- [Exercise data]:
Lysine biosynthesis - Haloarcula salina MBLA0135
KEGG pathway hsaa00300
Organism: Haloarcula salina MBLA0135
Only part of this genome's gene assignments is listed here.
Class: Metabolism > Amino acid metabolism

Reactions:
(2S,4S)-4-Hydroxy-2,3,4,5-tetrahydrodipicolinate => 2,3,4,5-Tetrahydrodipicolinate. 2,3,4,5-Tetrahydrodipicolinate + NAD+ + H2O <=> (2S,4S)-4-Hydroxy-2,3,4,5-tetrahydrodipicolinate + NADH + H+ (R04198, EC 1.17.1.8). Catalysed by 4-hydroxy-tetrahydrodipicolinate reductase: dapB (ACOZ4I_03655).
(2S,4S)-4-Hydroxy-2,3,4,5-tetrahydrodipicolinate => 2,3,4,5-Tetrahydrodipicolinate. 2,3,4,5-Tetrahydrodipicolinate + NADP+ + H2O <=> (2S,4S)-4-Hydroxy-2,3,4,5-tetrahydrodipicolinate + NADPH + H+ (R04199, EC 1.17.1.8). Catalysed by 4-hydroxy-tetrahydrodipicolinate reductase: dapB.
Nucleotide Metabolism in Flavobacterium granuli DSM 19729
Subsystem of EMBL GEMs Flavobacterium granuli DSM 19729, a genome-scale metabolic model of Flavobacterium granuli DSM 19729. It holds 3 reactions and 3 genes.
The model file names no subsystems; reactions are grouped by the subsystem or pathway that their identifiers have in BiGG, VMH, KEGG or MetaCyc.

reaction | equation | compartment | EC | gene rule | PMID
ADK2: Adenylate kinase (Inorganic triphosphate) | AMP + Inorganic triphosphate ⇌ ADP + Diphosphate | cytosol | 2.7.4.3 | WP_072945435.1 | -
CTPS1: CTP synthase  NH3 | ATP + Ammonium + UTP → ADP + CTP + 2 H+ + Phosphate | cytosol | 6.3.4.2 | WP_072938374.1 | -
MCSNAH: 5-Methylcytosine aminohydrolase | H+ + H2O + 5-Methylcytosine ⇌ Ammonium + Thymine | cytosol | 3.5.4.1 | WP_072942182.1 | -
# Pentose and glucuronate interconversions - Thermaerobacillus caldiproteolyticus
KEGG pathway acai00040
Organism: Thermaerobacillus caldiproteolyticus (Prokaryotes > Bacteria > Bacilli > Thermaerobacillus)
Class: Metabolism > Carbohydrate metabolism

Reactions
- UDP-glucose <=> UDP-glucuronate. UDP-glucose + H2O + 2 NAD+ <=> UDP-glucuronate + 2 NADH + 2 H+ (R00286, EC 1.1.1.22). Catalysed by UDPglucose 6-dehydrogenase: ISX45_01695, ISX45_14525.
- Xylitol <=> D-Xylulose. Xylitol + NAD+ <=> D-Xylulose + NADH + H+ (R01896, EC 1.1.1.14). Catalysed by L-iditol 2-dehydrogenase: ISX45_04630, ISX45_04640.
- D-Xylulose <=> D-Xylulose 5-phosphate. ATP + D-Xylulose <=> ADP + D-Xylulose 5-phosphate (R01639, EC 2.7.1.17). Catalysed by xylulokinase: xylB (ISX45_05310).
- D-Glucose 1-phosphate => UDP-glucose. UTP + D-Glucose 1-phosphate <=> Diphosphate + UDP-glucose (R00289, EC 2.7.7.9). Catalysed by UTP--glucose-1-phosphate uridylyltransferase: ISX45_01700, galU (ISX45_08350), galU (ISX45_14365).
- D-Xylose => D-Xylonolactone. D-Xylose + NAD+ <=> D-Xylonolactone + NADH + H+ (R01429, EC 1.1.1.121, 1.1.1.175). Catalysed by D-xylose 1-dehydrogenase (NADP+, D-xylono-1,5-lactone-forming): ISX45_05265.
- D-Xylose => D-Xylonolactone. D-Xylose + NADP+ <=> D-Xylonolactone + NADPH + H+ (R01430, EC 1.1.1.179). Catalysed by D-xylose 1-dehydrogenase (NADP+, D-xylono-1,5-lactone-forming): ISX45_05265.
- D-Xylose <=> D-Xylulose (R01432, EC 5.3.1.5). Catalysed by xylose isomerase: xylA (ISX45_05305).
- D-Ribulose 5-phosphate <=> D-Xylulose 5-phosphate (R01529, EC 5.1.3.1). Catalysed by ribulose-phosphate 3-epimerase: ISX45_03150.
- D-Ribulose <=> D-Ribulose 5-phosphate. ATP + D-Ribulose <=> ADP + D-Ribulose 5-phosphate (R01526, EC 2.7.1.16). Catalysed by L-ribulokinase: ISX45_05245.
- L-Arabinose <=> L-Ribulose (R01761, EC 5.3.1.4). Catalysed by L-arabinose isomerase: araA (ISX45_05250).
- L-Ribulose <=> L-Ribulose 5-phosphate. ATP + L-Ribulose <=> ADP + L-Ribulose 5-phosphate (R02439, EC 2.7.1.16). Catalysed by L-ribulokinase: ISX45_05245.
- L-Ribulose 5-phosphate <=> D-Xylulose 5-phosphate (R05850, EC 5.1.3.4). Catalysed by L-ribulose-5-phosphate 4-epimerase: araD (ISX45_05240).
NADH dehydrogenase in Intestinimonas butyriciproducens AF211

Genome GCF_001454945.1 (Clostridia); 3 of 15 orthologous groups present.

- NuoI, Formate hydrogenlyase subunit 6/NADH:ubiquinone oxidoreductase 23 kD subunit (chain I) (COG1143; EC 7.1.1.2): IB211_RS06485 (WP_033116835.1, 56 aa), IB211_RS13510 (WP_058118413.1, 978 aa)
- NuoF, NADH:ubiquinone oxidoreductase, NADH-binding 51 kD subunit (chain F) (COG1894; EC 7.1.1.2): IB211_RS01825 (WP_033117015.1, 599 aa)
- NuoE, NADH:ubiquinone oxidoreductase 24 kD subunit (chain E) (COG1905; EC 7.1.1.2): IB211_RS01810 (WP_033117017.1, 164 aa)
Not found in this genome: NuoB (COG0377), NuoD (COG0649), NuoK (COG0713), NuoA (COG0838), NuoJ (COG0839), NuoC (COG0852), NuoH (COG1005), NuoN (COG1007), NuoM (COG1008), NuoL (COG1009), NuoG (COG1034), NDUFA12 (COG3761)
Organism: Brooklawnia sp. SH051, genome GCF_030297015.1 (Actinomycetota); 14 of 15 orthologous groups of one pathway present.

- NuoB, NADH:ubiquinone oxidoreductase 20 kD subunit (chain B) or related Fe-S oxidoreductase (COG0377; EC 7.1.1.2): QUE25_RS10645 (WP_286264805.1, 185 aa)
- NuoD, NADH:ubiquinone oxidoreductase 49 kD subunit (chain D) (COG0649; EC 7.1.1.2): QUE25_RS10655 (WP_286264809.1, 456 aa)
- NuoK, NADH:ubiquinone oxidoreductase subunit 11 or 4L (chain K) (COG0713; EC 7.1.1.2): QUE25_RS10690 (WP_286264822.1, 99 aa)
- NuoA, NADH:ubiquinone oxidoreductase subunit 3 (chain A) (COG0838; EC 7.1.1.2): QUE25_RS10640 (WP_286264803.1, 119 aa)
- NuoJ, NADH:ubiquinone oxidoreductase subunit 6 (chain J) (COG0839; EC 7.1.1.2): QUE25_RS10685 (WP_286264820.1, 300 aa)
- NuoC, NADH:ubiquinone oxidoreductase 27 kD subunit (chain C) (COG0852; EC 7.1.1.2): QUE25_RS10650 (WP_286264807.1, 276 aa)
- NuoH, NADH:ubiquinone oxidoreductase subunit 1 (chain H) (COG1005; EC 7.1.1.2): QUE25_RS10675 (WP_286264816.1, 449 aa)
- NuoN, NADH:ubiquinone oxidoreductase subunit 2 (chain N) (COG1007; EC 7.1.1.2): QUE25_RS10705 (WP_286264825.1, 516 aa)
- NuoM, NADH:ubiquinone oxidoreductase subunit 4 (chain M) (COG1008; EC 7.1.1.2): QUE25_RS10700 (WP_286264823.1, 509 aa)
- NuoL, Membrane H+-translocase/NADH:ubiquinone oxidoreductase subunit 5 (chain L)/Multisubunit Na+/H+ antiporter, MnhA subunit (COG1009; EC 7.1.1.2): QUE25_RS07560 (WP_286263644.1, 1023 aa), QUE25_RS10695 (WP_286268547.1, 628 aa)
- NuoG, NADH dehydrogenase/NADH:ubiquinone oxidoreductase 75 kD subunit (chain G) (COG1034; EC 7.1.1.2): QUE25_RS10670 (WP_286264814.1, 805 aa)
- NuoI, Formate hydrogenlyase subunit 6/NADH:ubiquinone oxidoreductase 23 kD subunit (chain I) (COG1143; EC 7.1.1.2): QUE25_RS10680 (WP_286264818.1, 183 aa), QUE25_RS11500 (WP_286265103.1, 1190 aa)
- NuoF, NADH:ubiquinone oxidoreductase, NADH-binding 51 kD subunit (chain F) (COG1894; EC 7.1.1.2): QUE25_RS10665 (WP_286264813.1, 446 aa)
- NuoE, NADH:ubiquinone oxidoreductase 24 kD subunit (chain E) (COG1905; EC 7.1.1.2): QUE25_RS10660 (WP_286264811.1, 247 aa)
Not found in this genome: NDUFA12 (COG3761)

Pathway or system: NADH dehydrogenase.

- [Work item]: In the answer, the lines from the first line of the data above through the line containing "reductase: dapB (ACOZ4I_03655)." must appear exactly as written, with nothing else.

- [Written reply]:
Lysine biosynthesis - Haloarcula salina MBLA0135
KEGG pathway hsaa00300
Organism: Haloarcula salina MBLA0135
Only part of this genome's gene assignments is listed here.
Class: Metabolism > Amino acid metabolism

Reactions:
(2S,4S)-4-Hydroxy-2,3,4,5-tetrahydrodipicolinate => 2,3,4,5-Tetrahydrodipicolinate. 2,3,4,5-Tetrahydrodipicolinate + NAD+ + H2O <=> (2S,4S)-4-Hydroxy-2,3,4,5-tetrahydrodipicolinate + NADH + H+ (R04198, EC 1.17.1.8). Catalysed by 4-hydroxy-tetrahydrodipicolinate reductase: dapB (ACOZ4I_03655).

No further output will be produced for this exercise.